Горохова новая форма обходов увлекла до чрезвычайности. Он ни одного такого разбора не пропускал, даже если его больные в тот день не обсуждались. Но Тамаре Савельевне казалось почему-то, что не результат обсуждения, а самый процесс работы множества умных и сложных аппаратов увлекает его больше, чем игра умов.
Смеясь, она однажды сказала ему об этом. Горохов посмотрел на нее отсутствующими глазами и возразил:
— Томочка, она очень условна, граница между умным сложным аппаратом и некоторыми двуногими представителями органического мира. Я недавно играл в шахматы с ЭВМ, так вы знаете, какие она штуки откалывала? Страшно было, ей-богу!

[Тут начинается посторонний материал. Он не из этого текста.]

Organism: Homo sapiens
Source: Harmonizome dataset GO Biological Process Annotations
Set type: biological process
Association: gene-biological process associations from curated gene annotations
Measurement: association by literature curation

Genes (14):
- CD24 (CD24 molecule)
- LIF (LIF interleukin 6 family cytokine)
- WWTR1 (WW domain containing transcription regulator 1)
- PROM1 (prominin 1)
- LHX1 (LIM homeobox 1)
- GATA3 (GATA binding protein 3)
- PAX2 (paired box 2)
- CTNNB1 (catenin beta 1)
- PAX8 (paired box 8)
- YAP1 (Yes1 associated transcriptional regulator)
- OSR1 (odd-skipped related transcription factor 1)
- IFNG (interferon gamma)
- STAT1 (signal transducer and activator of transcription 1)
- FAT4 (FAT atypical cadherin 4)

Set: regulation of nephron tubule epithelial cell differentiation
Any process that modulates the frequency, rate or extent of nephron tubule epithelial cell differentiation. (Gene Ontology, GO_0072182)
Link: http://amigo.geneontology.org/amigo/term/GO:0072182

Столько увлечения было в его голосе, так нежно поглаживал он пальцами лакированную стенку телеэкрана, на котором только что проходила электрокардиограмма, что Тамара Савельевна в который раз подумала — а по своей ли стезе пошел в жизни этот слегка механический, но вместе с тем и по-детски увлекающийся человек? Не лучше ли было ему заняться физикой, техникой, чем-то таким, у чего нет обыкновенных человеческих нервов, обыкновенного свойства всего живого — испытывать боль?
Что до нее самой, то на этих разборах ей иногда становилось грустно. Как будто вся эта сверхмощная техника, призванная, казалось бы, служить больному человеку, отделяла его, этого больного, от врача.